By strengthening cities’ capacity to develop and present bankable projects, the report helps shift the perception of adaptation from a purely public expense to a credible investment opportunity. Ultimately, it aims to accelerate finance flows toward urban resilience, particularly in cities most exposed to climate risks.

Yvonne Aki-Sawyerr, mayor of Freetown, Sierra Leone, and C40 Cities’ co-chair, said: “Climate adaptation finance is falling dangerously short of what cities need, even as climate impacts accelerate. With strained public budgets and shrinking grants, cities must unlock new sources of finance to meet growing climate challenges. In Freetown, we are showing how innovative models like tree-planting linked to carbon finance can attract private investment for adaptation. This report helps cities speak the language of investors, turning adaptation projects into credible, investable opportunities.”
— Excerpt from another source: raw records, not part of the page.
Further genes annotated to more specific terms (113):
- hxk1 (hexokinase 1)
- yea6 (NAD+ transporter)
- cdc48 (AAA family ATPase CDC48)
- SPOM_SPCC417.16 (NADH:ubiquinone reductase complex subunit)
- yme2 (RNA-binding protein Yme2)
- coa3 (Cytochrome c oxidase assembly factor Coa3)
- ccs1 (superoxide dismutase Cu chaperone Ccs1)
- sen34 (tRNA-splicing endonuclease catalytic subunit Sen34)
- cbr1 (cytochrome b5 reductase)
- gor2 (glyoxylate reductase)
- mdm12 (ERMES complex subunit MDM12)
- hsp78 (protein Hsp78)
- vps1302 (lipid transfer protein)
- sen2 (tRNA-splicing endonuclease catalytic subunit Sen2)
- oma1 (metallopeptidase Oma1)
- emr1 (ermes regulator Emr1)
- mmb1 (mitochondrial microtubule binder Mmb1)
- pgc1 (glycerophosphoryl diester phosphodiesterase)
- tom5 (TOM complex subunit Tom5)
- tim11 (F0-ATPase subunit E)
- rib4 (6,7-dimethyl-8-ribityllumazine synthase)
- gup1 (MBOAT family O-acyltransferase)
- bxi1 (BAX inhibitor family protein Bxi1)
- trm5 (tRNA (guanine) methyltransferase Trm5)
- mgr2 (protein Mgr2)
- mme1 (ATP-Mg/Pi carrier protein)
- cyc1 (cytochrome c)
- msp1 (dynamin family GTPase Msp1)
- ayr1 (1-acyldihydroxyacetone phosphate reductase)
- mrs3 (mitochondrial iron ion transporter)
- SPOM_SPAC12B10.01C (ubiquitin-protein ligase E3)
- mic19 (protein Mic19)
- tcd1 (Moeb/ThiF domain-containing protein)
- cox19 (Cu chaperone)
- tim13 (TIM22 inner membrane protein import complex subunit Tim13)
- SPOM_SPBC32F12.07C (MARCH family ubiquitin-protein ligase E3)
- atp23 (peptidase Atp23)
- fis1 (protein Fis1)
- cob1 (cytochrome b, Cob1 (predicted))
- fzo1 (dynamin-like GTPase fzo1)
- tim44 (TIM23 translocase complex subunit Tim44)
- vps1301 (lipid transfer protein)
- sdh2 (succinate dehydrogenase iron-sulfur subunit protein)
- glt1 (glutamate synthase Glt1)
- dre2 (anamorsin family protein)
- cmc4 (protein Cmc4)
- cox2 (cytochrome oxidase subunit 2)
- xdj1 (DNAJ protein Xdj1)
- atp9 (ATP synthase F0 subunit 9)
- SPOM_SPAP14E8.05C (uncharacterized protein)
- cqd2 (mitochondrial UbiB/ABC kinase -like family membrane protein implicted in mitochondrial ergosterol and phospholipid homeostasis Cqd2)
- num1 (dynein-anchoring factor Num1)
- tim9 (Tim9-Tim10 complex subunit Tim9)
- ght8 (hexose transporter Ght8)
- SPOM_SPBC3H7.05C (uncharacterized protein)
- atg44 (mitofissin Atg44)
- mzm1 (chaperone protein Mzm1)
- ina22 (protein Ina22)
- ups2 (phosphatidic acid transfer protein Ups2)
- sdd3 (metallopeptidase)
- sen54 (tRNA-splicing endonuclease subunit Sen54)
- mgl1 (serine hydrolase)
- SPOM_SPCC1450.12 (uncharacterized protein)
- cab5 (dephospho-CoA kinase)
- ppt2 (holo-)
- hxk2 (hexokinase 2)
- sty1 (mitogen-activated protein kinase Sty1)
- aim41 (mitochondrial aspartyl/glutamyl-tRNA amidotransferase subunit B-related Aim41)
- coa2 (cytochrome C oxidase assembly factor Coa2)
- cox7 (cytochrome c oxidase subunit VII Cox7)
- mam33 (Mam33 family protein)
- qrs1 (glutaminyl--tRNA(Gln) ligase Qrs1)
- arg1 (acetylornithine aminotransferase)
- tim10 (Tim9-Tim10 complex subunit Tim10)
- uvi31 (cysteine-rich palmitoylated domain-containing protein)
- mtx2 (metaxin 1)
- por1 (voltage-dependent anion channel protein)
- tim8 (TIM22 inner membrane protein import complex subunit Tim8)
- dna2 (DNA replication endonuclease-helicase Dna2)
- SPOM_SPAC29E6.06C (cysteine--tRNA(Cys) ligase Crs1)
- gem1 (ERMES complex GTPase subunit Gem1)
- rib3 (3,4-dihydroxy-2-butanone 4-phosphate synthase)
- sod1 (superoxide dismutase Sod1)
- cho1 (phosphatidyl-N-dimethylethanolamine N-methyltransferase)
- atp8 (ATP synthase F0 subunit 8)
- SPOM_SPBC1347.09 (hexaprenyldihydroxybenzoate methyltransferase)
- atp6 (ATP synthase F0 subunit 6)
- cox14 (cytochrome c oxidase assembly protein Cox14)
- acs1 (acetyl-CoA ligase)
- mpc2 (pyruvate transmembrane transporter Mpc2)
- npl4 (ubiquitin ligase complex subunit Npl4)
- mss51 (splicing suppressor Mss51)
- ilv6 (acetolactate synthase regulatory subunit Ilv6)
- tim54 (TIM22 inner membrane protein import complex subunit Tim54)
- ina17 (mitochondrial F1-FO ATP synthase peripheral stalk assembly factor Ina17)
- fol1 (dihydropteroate synthase)
- mib1 (DNAJC11 family protein)
- puf3 (pumilio family RNA-binding protein Puf3)
- mge1 (GrpE domain-containing chaperone mge1)
- pis1 (CDP-diacylglycerol--inositol 3-phosphatidyltransferase)
- odc1 (2-oxoadipate/2-oxoglutarate transporter)
- hot15 (protein TIM chaperone)
- mmm1 (ERMES complex subunit Mmm1)
- dgc1 (D-glutamate cyclase)
- put2 (delta-1-pyrroline-5-carboxylate dehydrogenase)
- hot13 (protein TIM chaperone)
- coa4 (respiratory chain complex assembly protein)
- cox17 (cytochrome C oxidase copper chaperone Cox17)
- tom7 (mitochondrial TOM complex subunit Tom7)
- aif1 (flavoprotein)
- icl1 (isocitrate lyase)
- tom22 (TOM complex subunit Tom22)
- mtx1 (metaxin 1)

Claudio Castro, mayor of Renca, Chile, and member of the Mayors’ Forum of the Global Covenant of Mayors for Climate & Energy (GCoM) in Latin America, said: “Cities like Renca are already facing more intense heatwaves and droughts, with the most vulnerable communities hardest hit. Through public–private partnerships, we are delivering climate solutions that improve resilience and quality of life.
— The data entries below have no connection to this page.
Pseudomonas phage 201phi2-1: curated Gene Ontology annotations
Source: UniProt-GOA
Evidence codes: EXP inferred from experiment; IDA direct assay; IMP mutant phenotype; IPI physical interaction

host cell cytoplasm (cellular component, GO:0030430)
- 201phi2-1p059 (Phage tubulin-like protein): located in, IDA PMID:28082593; located in, EXP PMID:22726436; located in, EXP PMID:25429514
- 201phi2-1p105 (Chimallin): located in, EXP PMID:28082593; located in, EXP PMID:35922510; located in, EXP PMID:28813669

GTPase activity (molecular function, GO:0003924)
- 201phi2-1p059: enables, EXP PMID:22726436

identical protein binding (molecular function, GO:0042802)
- 201phi2-1p059: enables, IPI with UniProtKB:B3FK34 PMID:24631461

positive regulation of viral life cycle (biological process, GO:1903902)
- 201phi2-1p059: acts upstream of or within positive effect, IMP PMID:22726436
Organism: Rattus norvegicus
Source: miEAA, miRWalk GO mature

microRNAs (3):
- rno-miR-34a-5p
- rno-miR-494-3p
- rno-miR-499-5p

microRNA set: GO0048708 astrocyte differentiation
hsa-miR-584-5p
Homo sapiens, ENCORI (starBase), predicted sites supported by Argonaute CLIP-seq

Targets (760):
AASDHPPT, ABAT, ABHD17C, ABL2, AC017083.3, AC114490.1, AC244197.3, ACADSB, ACAP2, ACSL4, ADD3, ADGRA3, ADNP2, AFF1, AFF4, AGO1, AHCYL1, AIDA, AK3, AK9, AKAP10, AKIRIN1, AL135905.2, ALDOC, ANK3,
ANKFY1, ANKIB1, ANKRD12, ANKRD52, ANP32E, ANTXR1, ANXA1, APOB, APPBP2, ARHGAP12, ARHGAP17, ARHGAP18, ARHGDIA, ARHGEF12, ARID5B, ARL10, ARL2, ARL2BP, ARL6IP5, ARPC5, ARSK, ASPH, ASXL3, ATP2B1, ATP5MC3,
ATPAF1, ATRN, ATRNL1, AVL9, BACH1, BCAP29, BCAS3, BCLAF1, BCOR, BIRC3, BLOC1S5, BLOC1S6, BLTP3A, BMP4, BMPR2, BPNT2, BTAF1, BTBD1, BTBD10, BTN3A1, BYSL, C21orf91, C2orf69, C4orf46, C5orf24,
CACNA2D1, CALCRL, CAMSAP1, CAND1, CANT1, CAPN15, CAPN7, CAPRIN1, CAPZA2, CASQ2, CBLL1, CBX1, CBX6, CCDC28A, CCDC50, CCDC86, CCL22, CCN2, CCND1, CCNT2, CCT5, CDC123, CDC27, CDC37L1, CDC42EP3,
CDC50A, CDCA5, CDK16, CENPN, CENPQ, CEP135, CFL2, CGA, CGGBP1, CHMP2B, CHORDC1, CHST3, CHTOP, CLDN12, CLDND1, CLTC, CNIH4, CNOT6L, CNOT7, CNP, CNST, COA1, COBLL1, COL5A1, COL6A1,
COP1, COPA, COQ10B, CPEB2, CPEB3, CPED1, CRAMP1, CREB3L4, CSDE1, CSNK1G1, CSNK1G2, CSNK2A1, CTPS2, CTSB, CUL5, CXCL16, DBI, DCAF16, DCBLD2, DCK, DCTN3, DCTN4, DCUN1D1, DDAH1, DDHD2,
DECR1, DENND6A, DEPDC1B, DHTKD1, DHX33, DHX36, DIO2, DMXL1, DNAJC10, DNAJC6, DNMBP, DPPA4, DPY19L4, DPY30, DRAP1, DTL, DUS4L-BCAP29, DUSP16, DYNLT3, E2F5, EBPL, EDA, EDC3, EDEM1, EDN1,
EEA1, EEF2, EFCAB14, EIF2AK1, EIF2S2, EIF3A, EIF3J, EIF5A2, ELL2, EML1, ENC1, EPHA3, ERBB3, ERBIN, ERRFI1, ESCO1, ETNK1, ETS1, ETV5, EVI5, FAM120A, FAM167A, FAM219B, FAR1, FAS,
FBN2, FBXL16, FBXL3, FBXO11, FBXO22, FBXO28, FBXO30, FCHSD2, FDFT1, FEM1C, FER, FERMT2, FGF1, FGF2, FKRP, FLNB, FNBP1L, FNDC3B, FNIP1, FOSL1, FOSL2, FOXA1, FOXM1, FOXN3, FOXO1,
FRMD6, FUT9, G2E3, G3BP2, GAB1, GABARAPL1, GABRA1, GANAB, GATAD1, GFPT1, GID8, GIT2, GLCE, GM2A, GMFB, GNA13, GNAI1, GNAS, GNB4, GNG11, GNG12, GNG7, GNPTAB, GOLGA2, GOLGA3,
GOLPH3, GPATCH2, GPC4, GREB1, GREM1, GRIA4, GTF2A1, GTF2A2, GTPBP10, GUCY1A2, H2AZ1, H3-3B, H3-5, HACE1, HDAC1, HDAC7, HDGFL3, HELZ, HIC1, HIF1A, HMGA1, HNRNPU, HNRNPUL2, HNRNPUL2-BSCL2, HOMER2,
HOOK1, HS6ST1, HSD17B11, HSPA12A, HSPA13, HSPA5, HYOU1, IDS, IFI16, IGF2BP1, IGFBP5, IL21R, IMPA1, INSIG1, INSR, IREB2, ITGAV, ITGB8, ITPRID2, JADE1, JAG1, KANSL1, KATNAL1, KBTBD6, KCTD12,
KDELR2, KHDC4, KIF20A, KIF2A, KIF3B, KLF3, KLHL28, KMT2C, KPNA4, KPNB1, LACTB2, LAMTOR3, LARP1, LARP4B, LATS2, LGALSL, LIMCH1, LIPG, LMBRD1, LMO7, LNPEP, LNPK, LNX2, LONRF1, LRPPRC,
LRR1, LRRC58, LRRC8B, LTBP2, LTN1, LUC7L3, MAFG, MAGT1, MAP2, MAP2K3, MAP3K9, MAPK1, MAPRE2, MARCKS, MASP1, MCM4, MCPH1, MED13L, METTL13, METTL9, MEX3A, MEX3B, MEX3C, MIA-RAB4B, MIS12,
MLEC, MMGT1, MOB1B, MON2, MORC3, MOSPD2, MPC2, MS4A1, MSC, MSMO1, MTAP, MTCH2, MTDH, MTHFD2, MTO1, MUC1, MYLK, MYO6, MZT1, NAA15, NAA30, NANP, NAP1L1, NARS1, NAV2,
NBN, NDFIP2, NDUFA5, NDUFB6, NECAB1, NECTIN2, NEDD8, NEK8, NEMP1, NETO2, NF1, NFAT5, NPC1, NPLOC4, NR1D2, NR2F2, NRXN1, NSD2, NT5E, NUDCD2, NUFIP2, NUMA1, NUP58, OCRL, OLA1,
OLFM1, OTUD3, OTUD7B, PABIR2, PACS1, PAFAH1B1, PAG1, PAK3, PALLD, PALS1, PAQR9, PAWR, PCDH11X, PCDH7, PCMT1, PDE3A, PDGFA, PDHA1, PDHX, PDLIM5, PDP1, PDS5B, PDZD11, PEDS1-UBE2V1, PER1,
PFN2, PGAP6, PGRMC2, PHACTR2, PHB1, PHF3, PHF6, PHKB, PHLDA1, PHLPP2, PHTF2, PI15, PI4K2B, PIGY, PIK3R1, PIK3R3, PKD2, PKN2, PLAG1, PLEKHA6, PLK1, PLN, PLP2, PLPPR4, PNMA1,
PNN, POGK, POLR1F, POLR3F, PPA1, PPARG, PPFIBP1, PPIL1, PPIP5K2, PPM1A, PPP1CB, PPP1R12A, PPP1R12B, PPP2CA, PPP3CA, PPP3R1, PPT1, PRAG1, PRKAA1, PRKD3, PRPS1, PRRC2C, PSAT1, PSKH1, PTAR1,
PTBP3, PTCD3, PTEN, PTP4A1, PTPDC1, PTPRA, PTTG1IP, PUM1, PUM2, PURA, PURB, PURG, PVR, PYGO2, PYURF, QKI, QSER1, QTRT2, RAB22A, RAB30, RAB31, RAB4B, RAB5A, RAB5B, RAB8B,
RABEP1, RALA, RAP2A, RAP2B, RBM12B, RBM26, RBPJ, RCAN2, RCOR1, RDX, REV3L, RFWD3, RGMB, RHOH, RHOQ, RIMOC1, RLIM, RNF11, RNF115, RNF157, RNF6, RO60, ROR1, RPE, RPL15,
RPL23A, RPL39, RPRD1A, RPS6KA3, RRM2, SAR1B, SAV1, SC5D, SCAMP5, SDC3, SDE2, SDHC, SEC24D, SEC62, SECISBP2L, SEH1L, SEL1L, SELENOP, SEPTIN2, SERPINB9, SESN3, SESTD1, SF1, SFXN5, SGTB,
SH2B3, SH3BP4, SH3PXD2A, SHPRH, SIDT1, SIGMAR1, SIKE1, SIN3A, SIRT2, SKIL, SLC1A2, SLC1A4, SLC25A40, SLC30A7, SLC33A1, SLC35A5, SLC35F1, SLC35G1, SLC37A3, SLC38A1, SLC39A10, SLC5A6, SLC7A1, SLITRK5, SMC1A,
SMIM13, SMLR1, SMURF2, SNAPC1, SNRPD1, SNX17, SOCS6, SOD2, SON, SP3, SPIN1, SPOPL, SPRED2, SPRY4, SPTLC2, SPTSSA, SPTY2D1, SQLE, SREBF1, SRP9, SRPK1, SRPK2, SRPX, SRSF1, SRSF10,
SSR3, SSX2IP, ST13, ST8SIA2, STAMBP, STARD3NL, STC1, STK24, STK4, STK40, STOX2, SUPT16H, SUPT20H, SVIL, SYNJ2BP, SYPL1, SYT11, SYT7, TAB2, TADA2B, TAF13, TAX1BP1, TBC1D20, TBL1XR1, TCEAL9,
TCF12, TCP1, TENT4B, TET3, TFAM, TFPI, TGM2, THOC7, THUMPD1, TIGAR, TIMM17A, TIMP3, TINF2, TJP1, TMA7, TMC7, TMED10, TMED2, TMED5, TMED7, TMEM106B, TMEM123, TMEM129, TMEM170A, TMEM181,
TMEM248, TMEM263, TMEM35B, TMEM47, TMEM65, TMF1, TMTC3, TNFRSF21, TNKS2, TPM4, TRA2B, TRAF6, TRAM2, TRAPPC6B, TRAPPC8, TRIB3, TRIM4, TRIM44, TRIM55, TRPC1, TRPS1, TRUB1, TSKU, TSPYL4, TTF2,
TTYH3, TWF1, TXLNG, TXNL1, UBE2E1, UBE2V1, UBE3A, UBE3C, UBE4B, UHMK1, USP32, USP33, USP6NL, USP9X, UTP11, UTRN, VANGL2, VCPKMT, VLDLR, VPS41, VPS4B, WAC, WASF2, WASHC4, WASL,
WDFY1, WDR47, WDR89, WIPF2, WIPI1, WSB2, WTAP, WWC2, WWTR1, XIAP, XPR1, YAP1, YES1, ZBTB34, ZBTB41, ZCCHC14, ZCCHC2, ZDHHC2, ZFHX3, ZFP62, ZFP91, ZHX1, ZIC2, ZMAT3, ZMYM1,
ZMYM4, ZNF106, ZNF121, ZNF217, ZNF227, ZNF24, ZNF268, ZNF273, ZNF286A, ZNF287, ZNF37A, ZNF436, ZNF445, ZNF451, ZNF460, ZNF512B, ZNF521, ZNF529, ZNF567, ZNF585A, ZNF585B, ZNF600, ZNF616, ZNF618, ZNF629,
ZNF711, ZNF714, ZNF726, ZNF780B, ZNF791, ZNF792, ZNF816, ZNF92, ZSCAN29, ZXDC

“Our Renca Hills project shows how innovative financing can secure sustainable water use while reducing urban heat. This report highlights how cities can turn collaboration into real, scalable climate action. Accelerating adaptation requires stronger cooperation between cities, businesses, and financiers at every level.”

Andrea Fernández, Managing Director for Climate Finance at C40 Cities, said: “Cities are the front lines of the climate crisis, yet the lack of accessible finance remains the single greatest barrier to action. With the launch of C40’s new report on urban climate finance adaptation, we are providing a roadmap to shift the narrative: adaptation is no longer just a public cost, it is a viable investment opportunity.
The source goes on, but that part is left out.